Tüm dünyada olduğu üzere Türkiye’de sıhhat çalışanları, çoğunlukla sıkıntı kaideler altında, hayatlarını tehlikeye atarak, bazen de sevdiklerinden kendilerini soyutlamak zorunda kalarak, koronavirüs salgını ile en ön saflarda uğraş ediyor.
ELLERİNE KINA YAKTILAR
Pamukkale Üniversitesi (PAÜ) Hastanesi dahiliye ağır bakım servisi çalışanları da özveriyle misyonlarını sürdürüyor.
PAÜ İç Hastalıkları Ana Bilim Kısmı Dr.
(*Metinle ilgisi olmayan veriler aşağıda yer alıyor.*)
Doxorubicin-3 mg/kg in Saline-Rat-Liver-1d
Rattus norvegicus, Enrichr library DrugMatrix

Set type: genes differentially expressed in rat or human cells and tissues after a compound
Resource: https://ntp.niehs.nih.gov/drugmatrix/

Up-regulated or higher (293):
Cul3, Gsta2, Cisd1, Katnbl1, Larp4b, Rnls, Srd5a1, Vtn, Kdelr2, Cpt1a, Cand1, Nme3, Vegfa, Hif1a, Rrbp1, Sypl1, Rnasek, Gbe1, Havcr1, Sorbs1, Rpl23, Afg3l2, Jade1, Timm10, Acadl,
Abcb11, Nipsnap3a, Cyp51, Slco2b1, C9, Selenof, Cdc42, Cdc50a, Sub1, Prdx1, Lipc, Dpys, Ndufb10, Gmppa, Acaa2, Ndufb11, Hspa8, Itm2c, Pfdn2, Ccl6, Washc3, Eif4e, Yipf5, Churc1, Asgr1,
Stt3b, Snrpel1, Auh, Pitpnb, Nipsnap1, Trappc13, Cops9, Apcs, Fmo5, Cops4, Rab5if, Arl8b, Timm23, Ddc, Arf4, Ankrd13c, Ndufa3, Cyp2e1, Bri3, Mrps7, Mpnd, Sult2a1, Ndufa5, Gys2, Pck1,
Cp, Fabp7, Lsm5, Mtarc2, F10, Cdh17, Acsl4, Snx2, Rbm8a, Chmp5, Cdo1, Itpa, Chchd3, Diaph1, Vdac3, C4bpb, Mrpl43, Mrps12, Grhpr, Asic3, Mrps5, HIAT1, Ndufb5, Acox2, Rab6a,
Decr1, C2, Mrfap1, Icam1, Cnn3, Klf9, Tspan3, Pmpca, Slc30a9, Marchf6, Sdcbp, Wsb2, Osgin1, Pgap6, Rnf10, Reln, A2m, Minpp1, Vdac2, Urah, Adprs, Tprg1l, Atp5f1a, Commd8, Tomm22,
Cltc, G6pc1, Tsku, Rps20, Ubl3, Lgals8, Shmt2, Urod, Serpini2, Psme2, Hexa, RGD1564906, Pacc1, LOC685548, Plpbp, Pah, As3mt, Nme2, Ywhah, Abhd2, Ssr2, Depp1, Emc10, Kctd15, Itih4,
Secisbp2l, Ca3, Snx5, Fam98a, Tmem183a, B3GNT1, Ccl22, F5, Fabp1, Ghdc, C13h1orf115, Lamtor2, Arl2bp, Rbm17, Hdip1, Emc3, Vamp4, Tmed9, Mpc1, Cyp1a2, Txn1, Timm8a1, Shfl, Ugdh, Aasdhppt,
Rpl6, Cstb, Vps51, Osbp, Pemt, Msmo1, Tcp1, Furin, Tmed7, Fndc3a, Ddx42, Ei24, Plpp3, Tln2, Pdia5, Xylb, Fth1, Cr1l, Tspan12, Echdc2, Mbl1, Cpne8, Ugp2, Rnf128, Cope,
Bzw1, Ctsh, Ahcy, Fbxw5, Adtrp, Mrps30, Pabir1, Serpina3c, Hadh, Apoe, Slc10a1, Upb1, Abi1, Fcgrt, Gamt, Acp2, Ltap1, Erlin1, Xirp1, Unc50, Plpp5, Tfam, Selenow, Spp2, Atp6ap2,
Mgmt, Stard10, Dram2, Ccz1, Idi1, Gstm1, Rpl18, Prelid1, Rbis, Slc40a1, Tram1, Cpn1, Zfand6, Cyp7a1, Fads1, Atp6v0b, Tarbp2, Ak4, Fbxo9, Cib1, Hprt1, Anapc5, Myd88, Slc39a8, Pgcka1,
Plau, Alb, Use1, Tm9sf2, Adamts1, Rbbp7, Tsen34, Pgam1, Cyp2c6, Clu, Ddx50, Adh4, Srek1ip1, Thap3, Amacr, Tgoln2, Serpina10, Ivd, SULT1C1, Ammecr1l, Aldh3a2, Apoa5, Lypla2, Rps8, Hmgn1,
Pcbp1, Tnfrsf1a, Rbm25l1, Ctsf, Wbp2, Gucy1b2, Tusc3, Serpina3n, Maf, Alad, Enpep, Akr7a3, Nfib, Dcxr, Esd, Snw1, Dnajb9, Btbd1

Down-regulated or lower (307):
Abcc6, Abhd14b, Abtb2, Acaa1b, Acads, Acly, Acp3, Acsl1, Acta2, Adh1c, Adi1, Adipor2, Adora3, Adra2b, Agpat2, Agt, Agxt2, Akr1a1, Akr1d1, Ang, Apoa1, Apoa2, Apoc1, Aqp5, Arap1,
Arf5, Arhgef28, Atp5f1c, Atp5f1d, Atp5mc1, Atp5mc2, Atp5mc3, Atp5pb, Atp5po, Avpr1a, Azgp1, Baat, Bach1, Banf1, Bckdhb, Bsg, Btf3, C18h18orf32, C1qa, C3, C4bpa, C5l1, Calm2, Canx, Capn15,
Cavin3, Cd302, Cd63, Cd74, Ces1c, Cfi, Chst10, Ciao2a, Cideb, Clp1, Clpp, Clpx, Comt, Copb2, Cox5a, Cox7a2l, Cox7b, Cpb2, Cpd, Creg1, Crem, Crot, Csad, Csrp1, Cth,
Ctsc, Ctss, Cyb5a, Cycs, Cyp2a2, Cyp2c11, Cyp2c22, Cyp3a18, Cyp3a23-3a1, Cyp4f6, Dapk1, Ddx6, Dek, Dgat2, Dhrs1, Dhrs3, Dio1, Dmgdh, Dnajc3, Dnase1l3, Uox, Dpyd, Dusp2, Echs1, Eci3,
Eef1b2, Ehhadh, Eif2s1, Eif4a1, Ephx2, Erp29, Etfb, Faap24, Fah, Fahd2a, Fam120a, Fasn, Fbp1, Fcna, Fetub, Fgb, Fmo1, Fst, Ftcd, G0s2, Gc, Gck, Gckr, Gda, Gdi2,
Gjb1, Gldc, Glod5, Gls2, Glul, Gpalpp1, Gsta3, Gstt3, Haao, Hadhb, Hal, Hao2, Hikeshi, Hmga2, Hoga1, Hp, Hpn, Hrg, Hsd17b10, Hsd17b12, Hsd17b6, HSD3B, Hspb3, Iah1, Ibsp,
Inhbe, Insig2, Isca2, Khk, Pnp, Klkb1, Kynu, Lamtor1, Ldha, Ldhal1, Lman1, LOC120101643, Mag, Map2k5, Marveld1, Mat1a, Me1, Med1, Mgat3, Mgst1, Mif, Mmp2, Mrpl15, Mrpl28, Mrps23,
Mrps35, Msrb1, Mst1, Mtarc1, Mtch2, Napa, Ndufa10l1, Ndufaf8, Ndufb8, Nedd4, Nlgn2, Notch2, Nptxr, Nsdhl, Nt5e, Nubp1, Nudt4, Nupr1, Orm1, P4hb, Pdia3, Pdia4, Pecr, Peli1, Pfdn1,
Pfkfb1, Pgk1, Pgrmc1, Phb2, Pigr, Pkdcc, Pklr, Plg, Pmvk, Polg2, Polr2i, Popdc2, Ppp1r3c, Ppp4r3a, Prdx2, Proc, Prodh1, Prodh2, Prph, Psma5, Psmb3, Psmb4, Psmb7, Pts, Pxmp2,
Rab11a, Rarres2, Rbp1, Rdh16, Retsat, RGD1565157, Rida, Rnase4, Rpl10, Rpl10a, Rpl12, Rpl29, Rpl32, Rpl35a, Rpl39, Rps10, Rps11, Rps15, Rps17, Rps19, Rps3a, Rps6, Rpsa, RT1-Da, Samm50,
Sar1b, Sccpdh, Scn4a, Scp2, Sdf2l1, Sdhb, Sdhd, Sec22b, Selenbp1, Serpina3m, Serpind1, Sert1, Sgta, Sigmar1, Slc22a18, Slc22a7, Slc25a3, Slc27a2, Slc2a2, Slc37a4, Slpi, Smad5, Smpd1, Sparc, Srsf5,
Stac3, Stmp1, Sult1a1, Sumo3, Tacr1, Taldo1, Tars1, Tbca, Tmbim6, Tmed2, Tmem14c, Tmem176a, Tmem256, Tmem50a, Tnfaip1, Tpt1, Trap1, Tsc22d1, Tst, Tubb4b, Txnip, Ubl4a, Ugt2b15, Unc5a, Uqcrc2,
Uso1, Vkorc1, Vrk3, Wfdc2, Ybx1, Zfhx4, Znrf1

Öğretim Üyesi İsmail Hakkı Akbudak, AA muhabirine yaptığı açıklamada, salgının ülkede görülmeye başladığı andan itibaren hastalarını iyileştirmek için uğraş gösterdiklerini belirtti.
Salgın ile çaba sırasında acı vakalara tanıklık ettiklerini lisana getiren Akbudak, geçtiğimiz günlerde ise 100 yaşındaki bir hastayı alkışlarla olağan servise uğurladıklarını söyledi.
ANNEM “BU DA BİR SAVAŞ, KINANI YAKALIM” DEDİ
Sıhhat çalışanlarının koronavirüsle uğraşının devam edeceğini anlatan Akbudak, şöyle konuştu:
“Annem bir gün bana ‘Oğlum askere giderken kınanı yaktık. Bu da bir savaş, kınanı yakalım.’ diyerek ellerime kına yakıp hastaneye o denli uğurladı. Biz hastanede dualarla uğraş ettik. Kınalı eller güya zırhım olmuştu ve beni çok motive etmişti. Kınayı gören takım arkadaşlarım ‘Hocam kına nedir, savaşa mı gidiyoruz?’ diye söylemişti. Benim için bu da bir savaş. Bu türlü düşünürsek daha çok motive olacağına inanan grubum de benden etkilenerek ağır bakıma kına yakıp geldiler.”
“KINALI ELLER” TAKIMI
Akbudak, hastanedeki grubuna “kınalı eller” ismini verdiklerini söyledi.
Takımdaki herkesin ellerinin kınalı olduğuna değinen Akbudak, “Personelim ‘Artık biz de kına yakalım.’ dediler. Biz bu yola baş koyduk. Birebir savaş ve hayatın yeni bir periyodu üzere. Diğer hastalar için bu formda gayret edersek muvaffakiyet elde edebileceğimize inanıyorum. Annem memlekete döndü. Artık eşim kınamı yakıp beni hastaneye uğurluyor.” diye konuştu.
Virüsle gayrette herkese misyon düştüğünü tabir eden Akbudak, ağır bakımın, kurallara uymayan beşerlerle dolu olduğunu kelamlarına ekledi.